_Extracted material_
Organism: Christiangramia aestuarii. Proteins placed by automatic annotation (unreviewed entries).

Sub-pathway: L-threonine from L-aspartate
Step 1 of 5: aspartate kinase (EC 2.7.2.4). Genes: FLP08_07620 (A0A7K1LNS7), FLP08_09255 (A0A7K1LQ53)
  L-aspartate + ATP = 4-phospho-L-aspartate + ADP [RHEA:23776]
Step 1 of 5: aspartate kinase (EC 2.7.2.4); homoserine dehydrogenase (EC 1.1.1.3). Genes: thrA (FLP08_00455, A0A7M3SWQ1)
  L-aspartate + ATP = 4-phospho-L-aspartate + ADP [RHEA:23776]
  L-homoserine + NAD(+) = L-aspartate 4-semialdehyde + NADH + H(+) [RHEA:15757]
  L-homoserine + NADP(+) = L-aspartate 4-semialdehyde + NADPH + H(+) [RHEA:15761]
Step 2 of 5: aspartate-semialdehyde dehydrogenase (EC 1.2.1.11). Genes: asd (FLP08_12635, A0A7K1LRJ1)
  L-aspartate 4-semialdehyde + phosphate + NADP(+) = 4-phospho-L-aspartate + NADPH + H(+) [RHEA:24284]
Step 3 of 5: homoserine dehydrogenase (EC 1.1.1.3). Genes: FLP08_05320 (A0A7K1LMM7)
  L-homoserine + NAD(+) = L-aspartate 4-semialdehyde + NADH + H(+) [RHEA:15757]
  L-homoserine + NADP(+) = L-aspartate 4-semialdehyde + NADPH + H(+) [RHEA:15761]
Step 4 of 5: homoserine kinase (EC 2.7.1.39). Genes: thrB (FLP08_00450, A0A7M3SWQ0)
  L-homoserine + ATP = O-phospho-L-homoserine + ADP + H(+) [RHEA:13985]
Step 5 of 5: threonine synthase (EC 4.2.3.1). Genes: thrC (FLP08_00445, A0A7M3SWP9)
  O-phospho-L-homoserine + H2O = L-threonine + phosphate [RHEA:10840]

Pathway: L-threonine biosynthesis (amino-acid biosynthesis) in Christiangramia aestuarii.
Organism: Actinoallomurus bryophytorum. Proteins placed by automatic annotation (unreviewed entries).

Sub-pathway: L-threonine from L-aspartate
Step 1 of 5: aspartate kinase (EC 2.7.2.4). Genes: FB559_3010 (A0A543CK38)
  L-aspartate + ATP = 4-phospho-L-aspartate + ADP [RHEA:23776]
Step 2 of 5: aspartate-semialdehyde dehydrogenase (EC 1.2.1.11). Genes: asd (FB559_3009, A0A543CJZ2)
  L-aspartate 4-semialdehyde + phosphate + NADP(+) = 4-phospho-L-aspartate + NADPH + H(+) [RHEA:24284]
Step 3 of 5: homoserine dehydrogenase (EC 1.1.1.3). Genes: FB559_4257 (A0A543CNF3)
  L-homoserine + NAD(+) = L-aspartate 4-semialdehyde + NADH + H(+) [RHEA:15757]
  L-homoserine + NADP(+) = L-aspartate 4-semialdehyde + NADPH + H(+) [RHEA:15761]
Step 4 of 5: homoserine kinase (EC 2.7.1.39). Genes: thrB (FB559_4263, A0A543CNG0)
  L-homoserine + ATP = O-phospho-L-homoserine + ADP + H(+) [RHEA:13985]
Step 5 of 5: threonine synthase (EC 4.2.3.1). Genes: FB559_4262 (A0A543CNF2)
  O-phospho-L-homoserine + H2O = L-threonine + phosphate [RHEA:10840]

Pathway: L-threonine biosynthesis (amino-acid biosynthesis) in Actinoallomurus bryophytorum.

_Problem to work on_
Retype all of the records above without a single alteration.

_Response for this exercise_
Organism: Christiangramia aestuarii. Proteins placed by automatic annotation (unreviewed entries).

Sub-pathway: L-threonine from L-aspartate
Step 1 of 5: aspartate kinase (EC 2.7.2.4). Genes: FLP08_07620 (A0A7K1LNS7), FLP08_09255 (A0A7K1LQ53)
  L-aspartate + ATP = 4-phospho-L-aspartate + ADP [RHEA:23776]
Step 1 of 5: aspartate kinase (EC 2.7.2.4); homoserine dehydrogenase (EC 1.1.1.3). Genes: thrA (FLP08_00455, A0A7M3SWQ1)
  L-aspartate + ATP = 4-phospho-L-aspartate + ADP [RHEA:23776]
  L-homoserine + NAD(+) = L-aspartate 4-semialdehyde + NADH + H(+) [RHEA:15757]
  L-homoserine + NADP(+) = L-aspartate 4-semialdehyde + NADPH + H(+) [RHEA:15761]
Step 2 of 5: aspartate-semialdehyde dehydrogenase (EC 1.2.1.11). Genes: asd (FLP08_12635, A0A7K1LRJ1)
  L-aspartate 4-semialdehyde + phosphate + NADP(+) = 4-phospho-L-aspartate + NADPH + H(+) [RHEA:24284]
Step 3 of 5: homoserine dehydrogenase (EC 1.1.1.3). Genes: FLP08_05320 (A0A7K1LMM7)
  L-homoserine + NAD(+) = L-aspartate 4-semialdehyde + NADH + H(+) [RHEA:15757]
  L-homoserine + NADP(+) = L-aspartate 4-semialdehyde + NADPH + H(+) [RHEA:15761]
Step 4 of 5: homoserine kinase (EC 2.7.1.39). Genes: thrB (FLP08_00450, A0A7M3SWQ0)
  L-homoserine + ATP = O-phospho-L-homoserine + ADP + H(+) [RHEA:13985]
Step 5 of 5: threonine synthase (EC 4.2.3.1). Genes: thrC (FLP08_00445, A0A7M3SWP9)
  O-phospho-L-homoserine + H2O = L-threonine + phosphate [RHEA:10840]

Pathway: L-threonine biosynthesis (amino-acid biosynthesis) in Christiangramia aestuarii.
Organism: Actinoallomurus bryophytorum. Proteins placed by automatic annotation (unreviewed entries).

Sub-pathway: L-threonine from L-aspartate
Step 1 of 5: aspartate kinase (EC 2.7.2.4). Genes: FB559_3010 (A0A543CK38)
  L-aspartate + ATP = 4-phospho-L-aspartate + ADP [RHEA:23776]
Step 2 of 5: aspartate-semialdehyde dehydrogenase (EC 1.2.1.11). Genes: asd (FB559_3009, A0A543CJZ2)
  L-aspartate 4-semialdehyde + phosphate + NADP(+) = 4-phospho-L-aspartate + NADPH + H(+) [RHEA:24284]
Step 3 of 5: homoserine dehydrogenase (EC 1.1.1.3). Genes: FB559_4257 (A0A543CNF3)
  L-homoserine + NAD(+) = L-aspartate 4-semialdehyde + NADH + H(+) [RHEA:15757]
  L-homoserine + NADP(+) = L-aspartate 4-semialdehyde + NADPH + H(+) [RHEA:15761]
Step 4 of 5: homoserine kinase (EC 2.7.1.39). Genes: thrB (FB559_4263, A0A543CNG0)
  L-homoserine + ATP = O-phospho-L-homoserine + ADP + H(+) [RHEA:13985]
Step 5 of 5: threonine synthase (EC 4.2.3.1). Genes: FB559_4262 (A0A543CNF2)
  O-phospho-L-homoserine + H2O = L-threonine + phosphate [RHEA:10840]

Pathway: L-threonine biosynthesis (amino-acid biosynthesis) in Actinoallomurus bryophytorum.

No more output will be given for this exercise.